PROBLEM REQUIREMENTS:
What is needed is an exact transcription of every record.

PROVIDED RECORDS:
Organism: Homo sapiens
Source: Harmonizome dataset LINCS L1000 CMAP CRISPR Knockout Consensus Signatures
Set type: gene perturbation
Association: gene-gene associations by differential expression of gene A following perturbation of gene B
Measurement: gene expression by L1000 assay

Increased expression (249):
AZGP1, COL6A2, DNAJC12, TIMP3, NFKBIE, VCAM1, SMTN, WT1, CILP, SIRT3, CFB, CD320, DHCR24, NKG7, MMP9, TMEM158, APOD, BEX1, MOK, COL6A3, EMILIN1, MFAP5, MICAL2, XIC, CDKN2A,
CIT, ACADVL, SFRP1, GLS, TSPAN4, QPCT, PEG10, EIF3B, LSS, EML3, TTC39A, NNMT, MFAP2, GZMB, PRSS8, RABAC1, CHI3L1, CXCL12, P4HTM, CLGN, CLDN3, IFITM2, GRIA2, SEMA4C, SRPX,
DLK1, SMAD7, MB, PENK, SOX9, LRRC15, COMP, PRKCZ, MPRIP, CCL5, DNAJA3, FASN, AKAP8L, TIMP1, PLAT, ABHD17A, CEL, GZMK, LTBP2, SCG5, SCUBE2, ARID4B, COL6A1, TUBG1, PLXNC1,
PRF1, PDLIM2, CPB1, MUC16, XYLT1, AGR2, LDOC1, LGALS1, ESR1, SLC75A1, VGLL4, REEP1, TGFBI, SEZ6L2, TSPAN13, CCDC92, KEAP1, PXDC1, RERE, GAS1, TPSAB1, MAGED1, CST7, DVL1, LY6E,
CLU, LMNB2, C1S, DUSP2, STUB1, TXNDC9, BEX3, RNPS1, PACSIN2, NFE2L2, DNAJB6, CEP15, ZFP36L1, AMH, PDGFRL, CLDN4, STK10, C1QB, NBL1, SERPINE2, TBC1D16, CDK19, COL3A1, INPP5A, PLAGL1,
CD151, PFKM, MXRA7, SGCE, OSBPL10, GEM, DHCR7, RAPSN, VKORC1, TOMM34, NT5DC2, CRISPLD2, TGFB1I1, PDLIM3, PLCB1, GPD1L, CYP1B1, H1-0, RTN1, ANPEP, TARP, GZMA, NPY, TMEM106C, APMAP,
POLD2, AKR7A2, DRAP1, AMIGO2, BNIP3, LONP1, PTGDS, SLC37A4, AGT, DYNLL1, CENPB, PIN1, SDF4, HMG20B, ELN, ENPP1, HMGCS1, NKX3-1, CST3, TXLNA, SMARCA4, ICMT, LOC283683, CHST12, SERPINF1,
SPRY1, CCL4, SEC24C, VARS1, PLD3, CDR2L, TSPYL5, PRKAR1A, PLIN2, SERPINH1, SUCO, TBC1D9, MLPH, CANT1, PDLIM7, TGFB1, KLHL21, IGFBP4, PLXNB2, SRC, ABCA2, POMGNT1, LUM, CCNE1, KCNK3,
C1QA, SLC38A1, FAM50A, POLR2L, PLEKHF1, SYNE1, XCL1, RUNX3, STK26, SLC44A4, PNPLA6, PPIE, SPEN, AP3D1, SLC25A1, EXOSC4, TRPM4, PMPCA, GZMH, CTSK, ACTN1, TRIO, ATG4B, FSTL1, NOTCH2,
KCTD5, C1R, YKT6, OXTR, TBC1D9B, BIN1, ATP13A2, FIS1, SNRPB, TMEM109, TRIM37, LGALS3BP, ELAC2, OBSL1, B3GAT3, BASP1, TNS1, RBPMS, FCER1A, CDC34, LAPTM4B, ARPC1B, SUB1, CUL7

Decreased expression (250):
RPS4Y1, CXADR, EIF2S3, SCD5, CHP1, SPRR3, CXCL8, TNFSF10, ADI1, OPHN1, MAL, RCBTB2, FABP7, ADM, CTSS, KDM5D, CAV2, RGCC, EDN3, MMP12, CRK, KRT13, ERAP2, KCNJ15, GNA13,
AKR1B10, PBX3, NEBL, KLF6, EIF1AY, FERMT1, S100A7, SPINK1, PLPBP, CDH1, CHEK1, KRT6A, SPRR1B, IVNS1ABP, WSB1, HACD3, CD1B, LRP4, PMAIP1, KCNJ16, PERP, TADA2A, ME2, EFEMP1, F2RL1,
GPX2, WFDC1, AK4, PODXL, ABHD17B, RSL1D1, RDX, ITGA6, ACKR3, SLC2A3, NPIPB3, MME, CHMP1B, OSTF1, NPM1, NPR3, SAT1, H1-2, ANOS1, MXI1, ESRP1, ZNF589, ADD3, TRAM1, ELL2,
SERPINB1, RBBP4, DMTF1, TLR4, GPRC5A, EIF5, CNOT4, MXRA5, MIR22HG, DEFB1, EDN1, CSTA, EXOC5, FZD1, CD1E, ZNF195, SLC7A7, RGS5, ANXA10, YIPF5, CD52, CLCA4, TFRC, TCTN2, NEAT1,
LGALS4, FDX1, MAT2B, RNF128, CSNK1A1, ZNF665, RPL14, MYO1B, UBXN7, RAB11FIP1, DDX3Y, KLF4, LPAR6, SERPINB4, CD1A, ID3, TREM1, CXCL5, DKK1, S100A2, FZD5, BHMT, LITAF, MPO, TAF9B,
VDAC1, DUOX2, OXA1L, MAOA, SERPINB5, SSR3, SLC25A6, LY6D, MECOM, ASH2L, ZNF430, CCL14, AZIN1, LAMP3, EGLN3, MAP2K6, SNAPC3, MATR3, EAPP, FKBP5, PTBP3, LRRN3, PDIA3, HEY1, CES1,
PPIG, GTF2H2B, MGP, PADI3, EGR1, SPRR2B, UQCRC2, EHF, CANX, PPP6C, GULP1, ASAP1, AKAP12, CAST, SPRR1A, ABCG2, TLR5, CRABP1, RIOK3, SLC16A1, EIF3E, ANKS1B, MID1, AGPS, PIR,
TMEM50B, SNCAIP, SCAMP1, ARHGAP32, PTGES3, CGGBP1, DDR2, NSA2, PDE4B, SLC1A1, CES3, CFD, CA9, FCGBP, IL1RN, CHRNA3, CD55, CYP4B1, CREM, CASP2, KLF3, ATP1A2, SNHG14, LRRFIP1, PTHLH,
CEACAM6, PAPSS2, SRSF5, CHPT1, CTNNAL1, PNO1, STOM, CLDN8, HEBP2, RHCG, PABPC3, ZNF281, DSTN, SAMHD1, KRT5, DAZAP2, DHRS9, ACOT9, IRS2, CD59, DNTT, GSTT1, TSHR, MPHOSPH8, PRPF4,
DUOX1, DNAJB9, ACADL, NR4A2, HSPD1, H2AZ2, TFPI, SALL1, PRNP, ERP44, NMRK1, CTSE, RMND1, SLC7A11, ADPRM, COL4A3, ZNF528, SERPINB9, PAK1, CSRP3, ALDH5A1, PIPOX, ANGPT1, EPCAM, CALML3

Gene set: TRPV4
transient receptor potential cation channel, subfamily V, member 4. This gene encodes a member of the OSM9-like transient receptor potential channel (OTRPC) subfamily in the transient receptor potential (TRP) superfamily of ion channels. The encoded protein is a Ca2+-permeable, nonselective cation channel that is thought to be involved in the regulation of systemic osmotic pressure. Mutations in this gene are the cause of spondylometaphyseal and metatropic dysplasia and hereditary motor and sensory neuropathy type IIC. Multiple transcript variants encoding different isoforms have been found for this gene. [provided by RefSeq, Apr 2010] (NCBI Entrez Gene Database, 59341)
Link: https://ncbi.nlm.nih.gov/gene/59341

ANSWER SPACE:
Organism: Homo sapiens
Source: Harmonizome dataset LINCS L1000 CMAP CRISPR Knockout Consensus Signatures
Set type: gene perturbation
Association: gene-gene associations by differential expression of gene A following perturbation of gene B
Measurement: gene expression by L1000 assay

Increased expression (249):
AZGP1, COL6A2, DNAJC12, TIMP3, NFKBIE, VCAM1, SMTN, WT1, CILP, SIRT3, CFB, CD320, DHCR24, NKG7, MMP9, TMEM158, APOD, BEX1, MOK, COL6A3, EMILIN1, MFAP5, MICAL2, XIC, CDKN2A,
CIT, ACADVL, SFRP1, GLS, TSPAN4, QPCT, PEG10, EIF3B, LSS, EML3, TTC39A, NNMT, MFAP2, GZMB, PRSS8, RABAC1, CHI3L1, CXCL12, P4HTM, CLGN, CLDN3, IFITM2, GRIA2, SEMA4C, SRPX,
DLK1, SMAD7, MB, PENK, SOX9, LRRC15, COMP, PRKCZ, MPRIP, CCL5, DNAJA3, FASN, AKAP8L, TIMP1, PLAT, ABHD17A, CEL, GZMK, LTBP2, SCG5, SCUBE2, ARID4B, COL6A1, TUBG1, PLXNC1,
PRF1, PDLIM2, CPB1, MUC16, XYLT1, AGR2, LDOC1, LGALS1, ESR1, SLC75A1, VGLL4, REEP1, TGFBI, SEZ6L2, TSPAN13, CCDC92, KEAP1, PXDC1, RERE, GAS1, TPSAB1, MAGED1, CST7, DVL1, LY6E,
CLU, LMNB2, C1S, DUSP2, STUB1, TXNDC9, BEX3, RNPS1, PACSIN2, NFE2L2, DNAJB6, CEP15, ZFP36L1, AMH, PDGFRL, CLDN4, STK10, C1QB, NBL1, SERPINE2, TBC1D16, CDK19, COL3A1, INPP5A, PLAGL1,
CD151, PFKM, MXRA7, SGCE, OSBPL10, GEM, DHCR7, RAPSN, VKORC1, TOMM34, NT5DC2, CRISPLD2, TGFB1I1, PDLIM3, PLCB1, GPD1L, CYP1B1, H1-0, RTN1, ANPEP, TARP, GZMA, NPY, TMEM106C, APMAP,
POLD2, AKR7A2, DRAP1, AMIGO2, BNIP3, LONP1, PTGDS, SLC37A4, AGT, DYNLL1, CENPB, PIN1, SDF4, HMG20B, ELN, ENPP1, HMGCS1, NKX3-1, CST3, TXLNA, SMARCA4, ICMT, LOC283683, CHST12, SERPINF1,
SPRY1, CCL4, SEC24C, VARS1, PLD3, CDR2L, TSPYL5, PRKAR1A, PLIN2, SERPINH1, SUCO, TBC1D9, MLPH, CANT1, PDLIM7, TGFB1, KLHL21, IGFBP4, PLXNB2, SRC, ABCA2, POMGNT1, LUM, CCNE1, KCNK3,
C1QA, SLC38A1, FAM50A, POLR2L, PLEKHF1, SYNE1, XCL1, RUNX3, STK26, SLC44A4, PNPLA6, PPIE, SPEN, AP3D1, SLC25A1, EXOSC4, TRPM4, PMPCA, GZMH, CTSK, ACTN1, TRIO, ATG4B, FSTL1, NOTCH2,
KCTD5, C1R, YKT6, OXTR, TBC1D9B, BIN1, ATP13A2, FIS1, SNRPB, TMEM109, TRIM37, LGALS3BP, ELAC2, OBSL1, B3GAT3, BASP1, TNS1, RBPMS, FCER1A, CDC34, LAPTM4B, ARPC1B, SUB1, CUL7

Decreased expression (250):
RPS4Y1, CXADR, EIF2S3, SCD5, CHP1, SPRR3, CXCL8, TNFSF10, ADI1, OPHN1, MAL, RCBTB2, FABP7, ADM, CTSS, KDM5D, CAV2, RGCC, EDN3, MMP12, CRK, KRT13, ERAP2, KCNJ15, GNA13,
AKR1B10, PBX3, NEBL, KLF6, EIF1AY, FERMT1, S100A7, SPINK1, PLPBP, CDH1, CHEK1, KRT6A, SPRR1B, IVNS1ABP, WSB1, HACD3, CD1B, LRP4, PMAIP1, KCNJ16, PERP, TADA2A, ME2, EFEMP1, F2RL1,
GPX2, WFDC1, AK4, PODXL, ABHD17B, RSL1D1, RDX, ITGA6, ACKR3, SLC2A3, NPIPB3, MME, CHMP1B, OSTF1, NPM1, NPR3, SAT1, H1-2, ANOS1, MXI1, ESRP1, ZNF589, ADD3, TRAM1, ELL2,
SERPINB1, RBBP4, DMTF1, TLR4, GPRC5A, EIF5, CNOT4, MXRA5, MIR22HG, DEFB1, EDN1, CSTA, EXOC5, FZD1, CD1E, ZNF195, SLC7A7, RGS5, ANXA10, YIPF5, CD52, CLCA4, TFRC, TCTN2, NEAT1,
LGALS4, FDX1, MAT2B, RNF128, CSNK1A1, ZNF665, RPL14, MYO1B, UBXN7, RAB11FIP1, DDX3Y, KLF4, LPAR6, SERPINB4, CD1A, ID3, TREM1, CXCL5, DKK1, S100A2, FZD5, BHMT, LITAF, MPO, TAF9B,
VDAC1, DUOX2, OXA1L, MAOA, SERPINB5, SSR3, SLC25A6, LY6D, MECOM, ASH2L, ZNF430, CCL14, AZIN1, LAMP3, EGLN3, MAP2K6, SNAPC3, MATR3, EAPP, FKBP5, PTBP3, LRRN3, PDIA3, HEY1, CES1,
PPIG, GTF2H2B, MGP, PADI3, EGR1, SPRR2B, UQCRC2, EHF, CANX, PPP6C, GULP1, ASAP1, AKAP12, CAST, SPRR1A, ABCG2, TLR5, CRABP1, RIOK3, SLC16A1, EIF3E, ANKS1B, MID1, AGPS, PIR,
TMEM50B, SNCAIP, SCAMP1, ARHGAP32, PTGES3, CGGBP1, DDR2, NSA2, PDE4B, SLC1A1, CES3, CFD, CA9, FCGBP, IL1RN, CHRNA3, CD55, CYP4B1, CREM, CASP2, KLF3, ATP1A2, SNHG14, LRRFIP1, PTHLH,
CEACAM6, PAPSS2, SRSF5, CHPT1, CTNNAL1, PNO1, STOM, CLDN8, HEBP2, RHCG, PABPC3, ZNF281, DSTN, SAMHD1, KRT5, DAZAP2, DHRS9, ACOT9, IRS2, CD59, DNTT, GSTT1, TSHR, MPHOSPH8, PRPF4,
DUOX1, DNAJB9, ACADL, NR4A2, HSPD1, H2AZ2, TFPI, SALL1, PRNP, ERP44, NMRK1, CTSE, RMND1, SLC7A11, ADPRM, COL4A3, ZNF528, SERPINB9, PAK1, CSRP3, ALDH5A1, PIPOX, ANGPT1, EPCAM, CALML3

Gene set: TRPV4
transient receptor potential cation channel, subfamily V, member 4. This gene encodes a member of the OSM9-like transient receptor potential channel (OTRPC) subfamily in the transient receptor potential (TRP) superfamily of ion channels. The encoded protein is a Ca2+-permeable, nonselective cation channel that is thought to be involved in the regulation of systemic osmotic pressure. Mutations in this gene are the cause of spondylometaphyseal and metatropic dysplasia and hereditary motor and sensory neuropathy type IIC. Multiple transcript variants encoding different isoforms have been found for this gene. [provided by RefSeq, Apr 2010] (NCBI Entrez Gene Database, 59341)
Link: https://ncbi.nlm.nih.gov/gene/59341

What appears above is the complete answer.